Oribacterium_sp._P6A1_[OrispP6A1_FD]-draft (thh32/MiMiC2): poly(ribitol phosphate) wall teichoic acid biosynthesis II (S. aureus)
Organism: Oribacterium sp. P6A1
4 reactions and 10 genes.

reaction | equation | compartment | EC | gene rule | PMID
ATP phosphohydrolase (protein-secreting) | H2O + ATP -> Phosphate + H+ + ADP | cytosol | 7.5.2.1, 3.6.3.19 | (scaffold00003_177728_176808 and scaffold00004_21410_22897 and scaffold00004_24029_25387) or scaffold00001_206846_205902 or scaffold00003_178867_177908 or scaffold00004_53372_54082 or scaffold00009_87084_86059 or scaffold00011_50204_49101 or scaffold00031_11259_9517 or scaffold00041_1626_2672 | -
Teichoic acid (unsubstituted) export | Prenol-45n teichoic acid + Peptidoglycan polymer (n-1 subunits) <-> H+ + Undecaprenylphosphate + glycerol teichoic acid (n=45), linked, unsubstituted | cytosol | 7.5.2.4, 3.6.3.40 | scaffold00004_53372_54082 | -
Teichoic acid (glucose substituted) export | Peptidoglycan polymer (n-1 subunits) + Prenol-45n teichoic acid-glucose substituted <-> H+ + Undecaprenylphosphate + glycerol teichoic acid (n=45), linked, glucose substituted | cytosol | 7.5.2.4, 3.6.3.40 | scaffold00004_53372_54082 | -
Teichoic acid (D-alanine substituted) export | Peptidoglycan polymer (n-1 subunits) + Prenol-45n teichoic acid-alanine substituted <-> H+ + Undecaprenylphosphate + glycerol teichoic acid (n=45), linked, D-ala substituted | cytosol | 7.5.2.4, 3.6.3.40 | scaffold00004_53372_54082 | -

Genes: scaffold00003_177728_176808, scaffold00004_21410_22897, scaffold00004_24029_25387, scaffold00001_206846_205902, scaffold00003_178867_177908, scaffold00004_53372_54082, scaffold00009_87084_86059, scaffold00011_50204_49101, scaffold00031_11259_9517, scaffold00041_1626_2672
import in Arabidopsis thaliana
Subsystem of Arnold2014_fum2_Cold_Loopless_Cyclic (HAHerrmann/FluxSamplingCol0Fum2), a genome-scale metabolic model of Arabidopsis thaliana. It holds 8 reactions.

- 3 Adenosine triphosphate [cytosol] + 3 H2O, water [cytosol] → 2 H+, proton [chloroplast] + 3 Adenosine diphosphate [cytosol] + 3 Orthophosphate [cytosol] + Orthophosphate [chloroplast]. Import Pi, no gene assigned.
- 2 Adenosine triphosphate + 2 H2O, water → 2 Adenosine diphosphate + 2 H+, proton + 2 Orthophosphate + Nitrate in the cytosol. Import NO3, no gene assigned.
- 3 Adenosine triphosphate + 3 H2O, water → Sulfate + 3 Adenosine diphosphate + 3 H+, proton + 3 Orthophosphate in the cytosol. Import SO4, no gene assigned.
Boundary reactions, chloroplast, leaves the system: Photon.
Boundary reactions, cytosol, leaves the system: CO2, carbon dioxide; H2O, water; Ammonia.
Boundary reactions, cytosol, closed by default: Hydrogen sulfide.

════

**Exercise requirements:** The reply should hold only the lines from the first line of the listing above through the line with "reaction | equation", each copied exactly.

**Reply to the task:**
Oribacterium_sp._P6A1_[OrispP6A1_FD]-draft (thh32/MiMiC2): poly(ribitol phosphate) wall teichoic acid biosynthesis II (S. aureus)
Organism: Oribacterium sp. P6A1
4 reactions and 10 genes.

reaction | equation | compartment | EC | gene rule | PMID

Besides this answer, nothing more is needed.